Linc grunted. “Apparently, so did Beau. I’ll talk to him.”
“Thanks, Mr. Cain.”
He smiled faintly. “Don’t you think it’s time you started calling me Linc?”
Marty smiled, his black eyes tilting up at the corners. “Okay, Linc. Thanks.” He was a good kid, a great employee, and he was completely loyal to Beau.
“Don’t worry. Between us, we’ll get him straightenedout.” Linc turned and started walking, heading for his Mercedes in the underground garage.
It didn’t take long to reach Beau’s house. The guards were all gone, his friend’s life no longer in danger. Things were back to normal. Except for Cassidy Jones.
As he reached the top of the drive, jammed the car into park and turned off the engine, the house looked empty. Linc had a feeling it wasn’t. He walked to the door and knocked, but nobody answered. They had keys to each other’s places. He used his and walked inside, calling out so he wouldn’t be mistaken for another assassin and shot dead in the living room.
“Beau, I know you’re in here. Where are you?”
Beau called back to him. “I’ll come into the office tomorrow, okay? I’m not up to talking right now.”
Linc ignored him, strode toward the sound of his voice and walked into the study. The curtains were closed, the room completely dark. Beau sprawled on the sofa in front of the fireplace, but no blaze burned in the hearth.
Linc walked over and opened the windows, letting in a shaft of bright light. Beau groaned as the sun hit him in the face, which was dark with beard stubble, his black hair greasy and uncombed.
“You look like hell,” Linc said.
“Thanks.”
“So I guess you and Cassidy split up.”
Beau raked back his hair, which definitely needed a cut. “She ended things.” He shrugged. “It would have happened sooner or later.”
“Why is that?”
Beau sighed. “She said she deserved someone who wasn’t in love with someone else.”
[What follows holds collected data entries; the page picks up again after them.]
290. Lysophospholipase L2 (acyltransferase, 2-acyl-glycerophosphoglycerol, n-C14:0) (__Ecoli_panGEMs__LPLIPAL2ATG140)
   2-Acyl-sn-glycero-3-phosphoglycerol (n-C14:0) + Phosphatidylglycerol (ditetradecanoyl, n-C14:0) → Acyl phosphatidylglycerol (n-C14:0) + sn-glycero-3-phosphoglycerol(1-)  (cytosol)
   Genes: FOMECMBE_02761

291. Lysophospholipase L2 (acyltransferase, 2-acyl-glycerophosphoethanolamine, n-C14:0) (__Ecoli_panGEMs__LPLIPAL2ATE140)
   PE(0:0/14:0) + Phosphatidylglycerol (ditetradecanoyl, n-C14:0) → Acyl phosphatidylglycerol (n-C14:0) + glycerophosphatidylethanolamine  (cytosol)
   Genes: FOMECMBE_02761

292. SUF Cysteine desulfuration (__Ecoli_panGEMs__SCYSDS)
   L-cysteine zwitterion + SufSE sulfur acceptor complex → L-alanine + SufSE with bound sulfur  (cytosol)
   Genes: FOMECMBE_00440 and FOMECMBE_00441

293. Ferrichrome reductase (__Ecoli_panGEMs__FECRMR1)
   FADH2(2-) + 2 Ferrichrome → FAD + 2 iron(2+) + 2 Ferrichrome minus Fe(III) + 2 hydron  (cytosol)

294. Aerobactin reductase (__Ecoli_panGEMs__ARBTNR1)
   2 Aerobactin + FADH2(2-) → 2 aerobactinate(3-) + FAD + 2 iron(2+) + 2 hydron  (cytosol)

295. Ferroxamine reductase (__Ecoli_panGEMs__FEOXAMR1)
   FADH2(2-) + 2 Generic ferrioxamine-Fe-III → FAD + 2 iron(2+) + 2 Ferroxamine minus Fe(3) + 2 hydron  (cytosol)
   Genes: FOMECMBE_02227

296. Fe(III)hydroxamate reductase (__Ecoli_panGEMs__FE3HOXR1)
   FADH2(2-) + 2 Fe(III)hydroxamate → FAD + 2 iron(2+) + 2 Fe(III)hydoxamate, unloaded + 2 hydron  (cytosol)

297. Coprogen(Fe(III)) reductase (__Ecoli_panGEMs__CPGNR1)
   2 Coprogen + FADH2(2-) → 2 Coprogen unloaded (no Fe(III)) + FAD + 2 iron(2+) + 2 hydron  (cytosol)

298. Acyl-CoA dehydrogenase (hexadecanoyl-CoA) (__Ecoli_panGEMs__ACOAD7f)
   FAD + palmitoyl-CoA(4-) ⇌ FADH2(2-) + (E)-hexadec-2-enoyl-CoA(4-)  (cytosol)
   Genes: FOMECMBE_01885

299. Acyl-CoA dehydrogenase (octadecanoyl-CoA) (__Ecoli_panGEMs__ACOAD8f)
   FAD + stearoyl-CoA(4-) ⇌ FADH2(2-) + trans-2-octadecenoyl-CoA(4-)  (cytosol)
   Genes: FOMECMBE_01885

300. Acyl-CoA dehydrogenase (dodecanoyl-CoA) (__Ecoli_panGEMs__ACOAD5f)
   lauroyl-CoA(4-) + FAD ⇌ trans-dodec-2-enoyl-CoA(4-) + FADH2(2-)  (cytosol)
   Genes: FOMECMBE_01885

301. Acyl-CoA dehydrogenase (octanoyl-CoA) (__Ecoli_panGEMs__ACOAD3f)
   FAD + octanoyl-CoA(4-) ⇌ FADH2(2-) + trans-oct-2-enoyl-CoA(4-)  (cytosol)
   Genes: FOMECMBE_01885

302. Acyl-CoA dehydrogenase (hexanoyl-CoA) (__Ecoli_panGEMs__ACOAD2f)
   FAD + hexanoyl-CoA(4-) ⇌ FADH2(2-) + trans-hex-2-enoyl-CoA(4-)  (cytosol)
   Genes: FOMECMBE_01885

303. Acyl-CoA dehydrogenase (decanoyl-CoA) (__Ecoli_panGEMs__ACOAD4f)
   decanoyl-CoA(4-) + FAD ⇌ trans-dec-2-enoyl-CoA(4-) + FADH2(2-)  (cytosol)
   Genes: FOMECMBE_01885

304. Acyl-CoA dehydrogenase (tetradecanoyl-CoA) (__Ecoli_panGEMs__ACOAD6f)
   FAD + myristoyl-CoA(4-) ⇌ FADH2(2-) + trans-tetradec-2-enoyl-CoA(4-)  (cytosol)
   Genes: FOMECMBE_01885

305. Acyl-CoA dehydrogenase (butanoyl-CoA) (__Ecoli_panGEMs__ACOAD1fr)
   crotonoyl-CoA(4-) + FADH2(2-) → butyryl-CoA(4-) + FAD  (cytosol)
   Genes: FOMECMBE_00425

306. Acyl-CoA dehydrogenase (butanoyl-CoA) (__Ecoli_panGEMs__ACOAD1fr:2)
   butyryl-CoA(4-) + FAD → crotonoyl-CoA(4-) + FADH2(2-)  (cytosol)
   Genes: FOMECMBE_01885

307. Acylphosphatase (C18:0) (__Ecoli_panGEMs__APH180)
   H2O + Octadecanoyl-phosphate (n-C18:0) → 2 hydron + octadecanoate + phosphate  (cytosol)
   Genes: FOMECMBE_01110
One subsystem of AGORA2 Enterococcus faecium EnGen0312, a genome-scale metabolic model of Enterococcus faecium EnGen0312, version 2.01: 5 reactions and 12 genes.

reaction | equation | compartment | EC | gene rule | PMID
Beta-Carotene Dioxygenase | beta-carotene + O2 => 2 All-trans-Retinal | cytosol | 1.13.11.63, 1.14.99.36 | WP_002297950.1 | -
Retinol Dehydrogenase (All-Trans) | NAD+ + All-trans-Retinol <=> H+ + NADH + All-trans-Retinal | cytosol | 1.1.1.1, 1.1.1.105 | UKQ_RS09215 or WP_002303106.1 or UKQ_RS15855 or E6A31_RS07065 [WP_002321677.1] or E6A31_RS00955 [WP_002294206.1] or WP_002287572.1 or E6A31_RS02965 [WP_002287048.1] or E6A31_RS13330 [WP_002288131.1] | -
Retinol Isomerase (11-Cis) | All-trans-Retinol <=> 11-cis-retinol | cytosol | 5.2.1.7 | tpiA [WP_002292815.1] | -
Long-Chain-Alcohol O-Fatty-Acyltransferase | Palmitoyl-CoA (n-C16:0CoA) + 11-cis-retinol <=> 11-Cis-Retinyl-Palmitate + CoA | cytosol | 2.3.1.75, 2.3.1.76, 2.3.1.135 | pta [WP_002287068.1] or UKQ_RS07900 | -
Acyl-CoA:retinol O-acyltransferase | Acyl coenzyme A + All-trans-Retinol <=> Retinyl Ester + CoA + H+ | cytosol | - | pta [WP_002287068.1] or UKQ_RS07900 | -

Subsystem: Vitamin A metabolism
# Naphthalene degradation - Dolichospermum sp. DET69
KEGG pathway dot00626
Organism: Dolichospermum sp. DET69 (Prokaryotes > Bacteria > Cyanobacteriota > Dolichospermum)
Only part of this genome's gene assignments is listed here.
Class: Metabolism > Xenobiotics biodegradation and metabolism

## Reactions
* 1-Hydroxymethylnaphthalene => 1-Naphthaldehyde. 1-Hydroxymethylnaphthalene + NAD+ <=> 1-Naphthaldehyde + NADH + H+ (R06917, EC 1.1.1.1). Catalysed by S-(hydroxymethyl)glutathione dehydrogenase / alcohol dehydrogenase: EZY12_20730.
* (2-Naphthyl)methanol => 2-Naphthaldehyde. (2-Naphthyl)methanol + NAD+ <=> 2-Naphthaldehyde + NADH + H+ (R06927, EC 1.1.1.1). Catalysed by S-(hydroxymethyl)glutathione dehydrogenase / alcohol dehydrogenase: EZY12_20730.
AGORA2 Helicobacter pylori R056a: Urea cycle
Organism: Helicobacter pylori R056a
5 reactions and 8 genes.
Reactions are grouped by the subsystem they have in other AGORA2 strains.

- L-arginine + H2O → Ornithine + Urea in the cytoplasm. Arginase (EC 3.5.3.1), encoded by OUS_RS03400 or WP_000604396.1.
- L-arginine + Glycine ⇌ guanidinoacetic acid + Ornithine in the cytoplasm. Glycine Amidinotransferase, Cytosolic (EC 2.1.4.1), encoded by OUS_RS03170 or WP_001155040.1.
- H+ + Ornithine → CO2 + Putrescine in the cytoplasm. Ornithine Decarboxylase (EC 4.1.1.17), encoded by WP_000483650.1 or OUS_RS05130.
- S-Adenosylmethioninamine + Putrescine → 5-Methylthioadenosine + H+ + Spermidine in the cytoplasm. Spermidine Synthase (EC 2.5.1.16), encoded by WP_000265127.1 or OUS_RS08320.
- L-Glutamate 5-semialdehyde → 1-Pyrroline-5-carboxylate + H2O + H+ in the cytoplasm. L-Glutamate 5-Semialdehyde Dehydratase (Spontaneous), no gene assigned.
One subsystem of Mada85 (Talon-Jost/SynCom), a genome-scale metabolic model of an organism or community that the file does not name: 3 reactions and 1 gene.

- 2 H2O2 -> 2 H2O + O2 in the cytosol. hydrogen-peroxide:hydrogen-peroxide oxidoreductase (EC 1.11.1.6, 1.11.1.21), encoded by gnl_DSMZ_unitig_0_quiver_consensus_1904728_1906149. KEGG R00009; MetaNetX MNXR96455.
- H2O2 + Methanol -> 2 H2O + Formaldehyde in the cytosol. methanol:hydrogen-peroxide oxidoreductase (EC 1.11.1.6, 1.11.1.21), encoded by gnl_DSMZ_unitig_0_quiver_consensus_1904728_1906149. KEGG R00602; MetaNetX MNXR103159.
- 4 O2 + 2 3-Hydroxyanthranilate -> 2 H+ + 2 H2O2 + 2 O2- + Cinnavalininate in the cytosol. Hydorogen-peroxide:hydrogen-peroxide oxidoreductase (EC 1.11.1.6, 1.11.1.21), encoded by gnl_DSMZ_unitig_0_quiver_consensus_1904728_1906149.

Subsystem: methanol oxidation to formaldehyde IV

Linc walked over to where Beau sat. “That someone else being a ghost, right?”
“I guess.”
Linc sat down at the opposite end of the sofa. “You know what you’re doing in this dark house?”
“Apparently you’re going to tell me.”
“You’re right, I am. You’re grieving, Beau. Only this time you aren’t grieving for Sarah. You’re grieving for Cassidy.”
“Cassidy is nothing like Sarah.”
“That’s right. Sarah was just a kid. When you loved her, you were a kid, too, a boy in his twenties. Maybe if the two of you had married, you would have changed together over the years, but that didn’t happen. You’re a different man now. A strong man, Beau. It takes a strong woman to handle you, a woman like Cassidy Jones.”
Beau sat up on the sofa. “What if she dies, just like Sarah? I couldn’t go through that again, Linc.”
“What if she doesn’t die? What if the two of you have a great life together? That’s the chance we all take, Beau.”
For several seconds he said nothing. Then a breath whispered out. “Even if you’re right, it’s too late. Cassidy’s gone and there’s nothing I can do.”
“That’s not necessarily true. Listen to me, Beau. When Sarah died, it was out of your control. There was nothing you could do to change the outcome. This is different. If you love Cassidy, you can fix this. You can make it right.”
Beau lifted his head but didn’t say anything for the longest time. “How? How could I fix it?”
“Hell, I don’t know. You’re the salesman. If you want her, you figure out how to convince her. You can have Cassidy and the kind of life you once wanted—the life you deserve.”